(Directions for this task) Among the records below, find each line containing the word "glucose" and copy it.

Materials provided Start Marker

Fatty Acid Metabolism in an organism or community that the file does not name
Subsystem of SRR9220417.asm1 (Gibbons-Lab/2021_microbiome_course_data), a genome-scale metabolic model of an organism or community that the file does not name. It holds 11 reactions and 3 genes.
The model file names no subsystems; reactions are grouped by the subsystem or pathway that their identifiers have in BiGG, VMH, KEGG or MetaCyc.

1. 2 4 dienoyl CoA reductase (24DECOAR)
   2 trans 4 cis decadienoyl CoA + H+ + NADPH => Trans-Dec-2-enoyl-CoA + NADP+  (cytosol)
   Genes: k141_38_32

2. FAO11
   ATP + 8 CoA + 6 FAD + 7 H2O + Hexadecenoate (n-C16:1) + 7 NAD+ => 8 Acetyl-CoA + AMP + 6 FADH2 + 7 H+ + 7 NADH + Diphosphate  (cytosol)

3. Fatty acid synthase  n C80   lumped reaction (FAS80_L), EC 2.3.1.85
   Acetyl-CoA + 8 H+ + 3 Malonyl CoA + 6 NADPH => 3 CO2 + 4 CoA + 2 H2O + 6 NADP+ + Octanoate (n-C8:0)  (cytosol)
   Genes: k141_88_21

4. Fatty acid synthase  n C100 (FAS100), EC 2.3.1.85
   3 H+ + Malonyl CoA + 2 NADPH + Octanoate (n-C8:0) => CO2 + CoA + Decanoate (n-C10:0) + H2O + 2 NADP+  (cytosol)
   Genes: k141_88_21

5. Fatty acid synthase  n C120 (FAS120), EC 2.3.1.85
   Decanoate (n-C10:0) + 3 H+ + Malonyl CoA + 2 NADPH => CO2 + CoA + Dodecanoate (n-C12:0) + H2O + 2 NADP+  (cytosol)
   Genes: k141_88_21

6. Fatty acid synthase  n C140 (FAS140), EC 2.3.1.85
   Dodecanoate (n-C12:0) + 3 H+ + Malonyl CoA + 2 NADPH => CO2 + CoA + H2O + 2 NADP+ + Tetradecanoate (n-C14:0)  (cytosol)
   Genes: k141_47_13 or k141_88_21

7. Fatty acid synthase  n C160 (FAS160), EC 2.3.1.85
   3 H+ + Malonyl CoA + 2 NADPH + Tetradecanoate (n-C14:0) => CO2 + CoA + H2O + Hexadecanoate (n-C16:0) + 2 NADP+  (cytosol)
   Genes: k141_88_21

8. Fatty acid synthase  n C180 (FAS180), EC 2.3.1.85
   3 H+ + Hexadecanoate (n-C16:0) + Malonyl CoA + 2 NADPH => CO2 + CoA + H2O + 2 NADP+ + Octadecanoate (n-C18:0)  (cytosol)
   Genes: k141_88_21

9. Fatty acid oxidation (octadecanoate) (FAO3)
   ATP + 9 CoA + 8 FAD + 8 H2O + 8 NAD+ + Octadecanoate (n-C18:0) => 9 Acetyl-CoA + AMP + 8 FADH2 + 8 H+ + 8 NADH + Diphosphate  (cytosol)

10. Fatty acid synthase  n C181 (FAS181)
   4 H+ + Hexadecanoate (n-C16:0) + Malonyl CoA + 3 NADPH + O2 => CO2 + CoA + 3 H2O + 3 NADP+ + Octadecenoate (n-C18:1)  (cytosol)
   Genes: k141_88_21

11. Fatty acid synthase  n C161 (FAS161)
   4 H+ + Malonyl CoA + 3 NADPH + O2 + Tetradecanoate (n-C14:0) => CO2 + CoA + 3 H2O + Hexadecenoate (n-C16:1) + 3 NADP+  (cytosol)
   Genes: k141_88_21
Sphingolipid metabolism in an organism or community that the file does not name
Subsystem of SRR22360818_bin.14 (ParkinsonLab/Chicken_microbiome), a genome-scale metabolic model of an organism or community that the file does not name. It holds 5 reactions.
The model file names no subsystems; reactions are grouped by the subsystem or pathway that their identifiers have in BiGG, VMH, KEGG or MetaCyc.

- H2O + LacCer → beta D-Galactose + Glucocerebroside in the cytosol. beta-D-Galactosyl-1,4-beta-D-glucosylceramide galactohydrolase (EC 3.2.1.23), no gene assigned.
- H2O + GM4 → Neu5Ac + Cerebroside in the cytosol. Acylneuraminyl hydrolase (EC 3.2.1.18), no gene assigned.
- H2O + LacCer → Galactose + Glucocerebroside in the cytosol. beta-D-Galactosyl-1,4-beta-D-glucosylceramide galactohydrolase (EC 3.2.1.23), no gene assigned.
- H2O + Digalactosylceramide → Galactose + Cerebroside in the cytosol. Digalactosylceramide galactohydrolase (EC 3.2.1.22), no gene assigned.
- H2O + LacCer → Glucocerebroside + alpha-D-Galactose in the cytosol. R06099 (EC 3.2.1.23), no gene assigned.
- trans-3-Chloroallyl aldehyde <=> trans-3-Chloro-2-propene-1-ol. trans-3-Chloro-2-propene-1-ol + NAD+ <=> trans-3-Chloroallyl aldehyde + NADH + H+ (R05233, EC 1.1.1.1). Catalysed by acetaldehyde dehydrogenase / alcohol dehydrogenase: BTM20_06315.
- cis-3-Chloroacrylic acid <=> cis-3-Chloroallyl aldehyde. cis-3-Chloroallyl aldehyde + H2O <=> cis-3-Chloroacrylic acid + 2 H+ (R05238, EC 1.2.1.3). Catalysed by aldehyde dehydrogenase (NAD+): BTM20_12745.
- cis-3-Chloroallyl aldehyde <=> cis-3-Chloro-2-propene-1-ol. cis-3-Chloro-2-propene-1-ol + NAD+ <=> cis-3-Chloroallyl aldehyde + NADH + H+ (R05234, EC 1.1.1.1). Catalysed by acetaldehyde dehydrogenase / alcohol dehydrogenase: BTM20_06315.
- Chloroacetic acid <=> Chloroacetaldehyde. Chloroacetaldehyde + NAD+ + H2O <=> Chloroacetic acid + NADH + H+ (R05286, EC 1.2.1.3). Catalysed by aldehyde dehydrogenase (NAD+): BTM20_12745.
- Chloroacetic acid <=> Glycolate. Chloroacetic acid + H2O <=> Glycolate + Hydrochloric acid (R05287, EC 3.8.1.2). Catalysed by 2-haloacid dehalogenase: BTM20_13185.
- Cobalt-precorrin 3 <=> Cobalt-precorrin 4. Cobalt-precorrin 3 + S-Adenosyl-L-methionine <=> Cobalt-precorrin 4 + S-Adenosyl-L-homocysteine (R05809, EC 2.1.1.131). Catalysed by precorrin-3B C17-methyltransferase / cobalt-factor III methyltransferase: BTM20_06135.
- N-Acetyl-D-galactosamine <=> N-Acetyl-D-galactosamine 6-phosphate. N-Acetyl-D-galactosamine + Protein N(pi)-phospho-L-histidine <=> N-Acetyl-D-galactosamine 6-phosphate + Protein histidine (R08366, EC 2.7.1.-). Catalysed by N-acetylgalactosamine PTS system EIIA component: BTM20_11305, BTM20_12625; N-acetylgalactosamine PTS system EIIB component: BTM20_11320, BTM20_12650; N-acetylgalactosamine PTS system EIIC component: BTM20_11315, BTM20_12645; N-acetylgalactosamine PTS system EIID component: BTM20_11310, BTM20_12640.
- D-Galactosamine <=> D-Galactosamine 6-phosphate. D-Galactosamine + Protein N(pi)-phospho-L-histidine <=> D-Galactosamine 6-phosphate + Protein histidine (R08367, EC 2.7.1.-). Catalysed by N-acetylgalactosamine PTS system EIIA component: BTM20_11305, BTM20_12625.
- scyllo-Inositol <=> 2,4,6/3,5-Pentahydroxycyclohexanone. scyllo-Inositol + NADP+ <=> 2,4,6/3,5-Pentahydroxycyclohexanone + NADPH + H+ (R09954, EC 1.1.1.-). Catalysed by scyllo-inositol 2-dehydrogenase (NADP+): BTM20_11205.
- Maltose 6'-phosphate <=> Maltose. Maltose 6'-phosphate + H2O <=> Maltose + Orthophosphate (R10486, EC 3.1.3.90). Catalysed by maltose 6'-phosphate phosphatase: BTM20_10935.
- (S)-2-Aminobutanoate <=> 2-Oxobutanoate. (S)-2-Aminobutanoate + 2-Oxoglutarate <=> 2-Oxobutanoate + L-Glutamate (R10991, EC 2.6.1.42). Catalysed by branched-chain amino acid aminotransferase: BTM20_04520, BTM20_04880.
- (S)-2-Aminobutanoate <=> gamma-L-Glutamyl-L-2-aminobutyrate. ATP + L-Glutamate + (S)-2-Aminobutanoate <=> ADP + Orthophosphate + gamma-L-Glutamyl-L-2-aminobutyrate (R10993, EC 6.3.2.2). Catalysed by glutamate---cysteine ligase: BTM20_06190.
- Acyl-[acyl-carrier protein] <=> Acyl phosphate. Acyl-[acyl-carrier protein] + Orthophosphate <=> Acyl phosphate + Acyl-carrier protein (R12240, EC 2.3.1.274). Catalysed by phosphate acyltransferase: BTM20_06680.
- Acyl-[acyl-carrier protein] + Malonyl-[acyl-carrier protein] <=> 3-Oxoacyl-[acyl-carrier protein] + CO2 + Acyl-carrier protein (R02768, EC 2.3.1.179). Catalysed by 3-oxoacyl-[acyl-carrier-protein] synthase II: BTM20_06280.

[Other genes on the map]
- BTM20_10515: ATPase [K02107]
- BTM20_12110: F0F1 ATP synthase subunit A [K02108]
- BTM20_12100: ATP synthase F0 subunit B [K02109]
- BTM20_12105: ATP synthase F0 subunit C [K02110]
- BTM20_12090: F0F1 ATP synthase subunit alpha [K02111; EC 7.1.2.2, 7.2.2.1]
- BTM20_12080: F0F1 ATP synthase subunit beta [K02112; EC 7.1.2.2, 7.2.2.1]
- BTM20_12095: F0F1 ATP synthase subunit delta [K02113]
- BTM20_12075: F0F1 ATP synthase subunit epsilon [K02114]
- BTM20_12085: F0F1 ATP synthase subunit gamma [K02115]
- BTM20_10485: V-type ATP synthase subunit A [K02117; EC 7.1.2.2, 7.2.2.1]
- BTM20_10480: V-type ATP synthase subunit B [K02118]
- BTM20_10495: V-type ATP synthase subunit C [K02119]
- BTM20_10475: V-type ATP synthase subunit D [K02120]
- BTM20_10500: V-type ATP synthase subunit E [K02121]
- BTM20_10510: V-type ATP synthase subunit I [K02123]
- BTM20_10505: V-type ATP synthase subunit K [K02124]
- BTM20_07225: fucose isomerase [K02431; EC 5.1.3.29]
- BTM20_01020: glucosamine-6-phosphate deaminase [K02564; EC 3.5.99.6]
- BTM20_02035: penicillin-binding protein [K05364]
- BTM20_09055: peptidase [K05366; EC 2.4.99.28, 3.4.16.4]
- BTM20_06205: penicillin-binding protein [K05515; EC 3.4.16.4]
- BTM20_11735: penicillin-binding protein [K05515; EC 3.4.16.4]
- BTM20_07885: D-alanyl-D-alanine carboxypeptidase [K07258; EC 3.4.16.4]
- BTM20_07910: D-alanyl-D-alanine carboxypeptidase [K07258; EC 3.4.16.4]
- BTM20_11640: D-alanyl-D-alanine carboxypeptidase [K07258; EC 3.4.16.4]
- BTM20_08425: D-alanyl-D-alanine carboxypeptidase [K07260; EC 3.4.17.14]
- BTM20_08230: stage V sporulation protein D [K08384]

[Modules complete in this genome]
- Cysteine biosynthesis, serine => cysteine (M00021)
- De novo pyrimidine biosynthesis, glutamine (+ PRPP) => UMP (M00051)
- Polyamine biosynthesis, arginine => ornithine => putrescine (M00134)
- C1-unit interconversion, prokaryotes (M00140)
- Glycolysis, core module involving three-carbon compounds (M00002)
- PRPP biosynthesis, ribose-5P => PRPP (M00005)
- Glycolysis (Embden-Meyerhof pathway), glucose => pyruvate (M00001)
- Pantothenate biosynthesis, valine/L-aspartate => pantothenate (M00119)
- Pentose phosphate pathway, non-oxidative phase, fructose-6P => ribose-5P (M00007)
- Proline biosynthesis, glutamate => proline (M00015)
- Coenzyme A biosynthesis, pantothenate => CoA (M00120)
- Cobalamin biosynthesis, cobyrinate a,c-diamide => cobalamin (M00122)
- UDP-Glc biosynthesis, Glc => UDP-Glc (M00549)
- Galactose degradation, Leloir pathway, galactose => alpha-D-glucose-1P (M00632)
- UDP-Gal biosynthesis, Gal => UDP-Gal (M00554)
- F-type ATPase, prokaryotes and chloroplasts (M00157)
- Phosphate acetyltransferase-acetate kinase pathway, acetyl-CoA => acetate (M00579)
- Fatty acid biosynthesis, initiation (M00082)
- Fatty acid biosynthesis, elongation (M00083)
- Pyruvate oxidation, pyruvate => acetyl-CoA (M00307)
- Phosphatidylethanolamine (PE) biosynthesis, PA => PS => PE (M00093)
- Glycogen degradation, glycogen => glucose-6P (M00855)
- UDP-L-FucNAc biosynthesis, UDP-GlcNAc => UDP-L-FucNAc (M00923)
- UDP-GlcNAc biosynthesis, prokaryotes, Fru-6P => UDP-GlcNAc (M00909)
- Thiamine salvage pathway, HMP/HET => TMP (M00899)
- Cobalamin biosynthesis, anaerobic, uroporphyrinogen III => sirohydrochlorin => cobyrinate a,c-diamide (M00924)
- UDP-MurNAc biosynthesis, Fru-6P => UDP-MurNAc (M00995)
- GDP-L-Fuc biosynthesis, GDP-Man => GDP-L-Fuc (M01016)
- CMP-Leg5Ac7Ac biosynthesis, UDP-BacNAc4NAc => CMP-Leg5Ac7Ac (M01011)

[Related pathways]
- Glycolysis / Gluconeogenesis; Pentose phosphate pathway; Pentose and glucuronate interconversions; Fructose and mannose metabolism; Galactose metabolism; Ascorbate and aldarate metabolism; Fatty acid biosynthesis; Fatty acid degradation; Oxidative phosphorylation; Arginine biosynthesis; Purine metabolism; Pyrimidine metabolism; Alanine, aspartate and glutamate metabolism; Glycine, serine and threonine metabolism; Monobactam biosynthesis; Cysteine and methionine metabolism; Valine, leucine and isoleucine degradation; Valine, leucine and isoleucine biosynthesis; Lysine biosynthesis; Lysine degradation; Arginine and proline metabolism; Carbapenem biosynthesis; Histidine metabolism; Tyrosine metabolism; Phenylalanine metabolism; Benzoate degradation; Tryptophan metabolism; Phenylalanine, tyrosine and tryptophan biosynthesis; Novobiocin biosynthesis; beta-Alanine metabolism; Taurine and hypotaurine metabolism; Selenocompound metabolism; Cyanoamino acid metabolism; D-Amino acid metabolism; Glutathione metabolism; Starch and sucrose metabolism; Other glycan degradation; Amino sugar and nucleotide sugar metabolism; Streptomycin biosynthesis; O-Antigen nucleotide sugar biosynthesis; Exopolysaccharide biosynthesis; Peptidoglycan biosynthesis; Teichoic acid biosynthesis; Glycerolipid metabolism; Inositol phosphate metabolism; Glycerophospholipid metabolism; Sphingolipid metabolism; Pyruvate metabolism; Chloroalkane and chloroalkene degradation; Naphthalene degradation; Glyoxylate and dicarboxylate metabolism; Propanoate metabolism; Butanoate metabolism; One carbon pool by folate; Methane metabolism; Carbon fixation by Calvin cycle; Other carbon fixation pathways; Thiamine metabolism; Riboflavin metabolism; Vitamin B6 metabolism; Nicotinate and nicotinamide metabolism; Pantothenate and CoA biosynthesis; Biotin metabolism; Folate biosynthesis; Porphyrin metabolism; Terpenoid backbone biosynthesis; Nitrogen metabolism; Sulfur metabolism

Materials provided End Marker

(Result below)
- Glycolysis (Embden-Meyerhof pathway), glucose => pyruvate (M00001)
- Galactose degradation, Leloir pathway, galactose => alpha-D-glucose-1P (M00632)
- Glycogen degradation, glycogen => glucose-6P (M00855)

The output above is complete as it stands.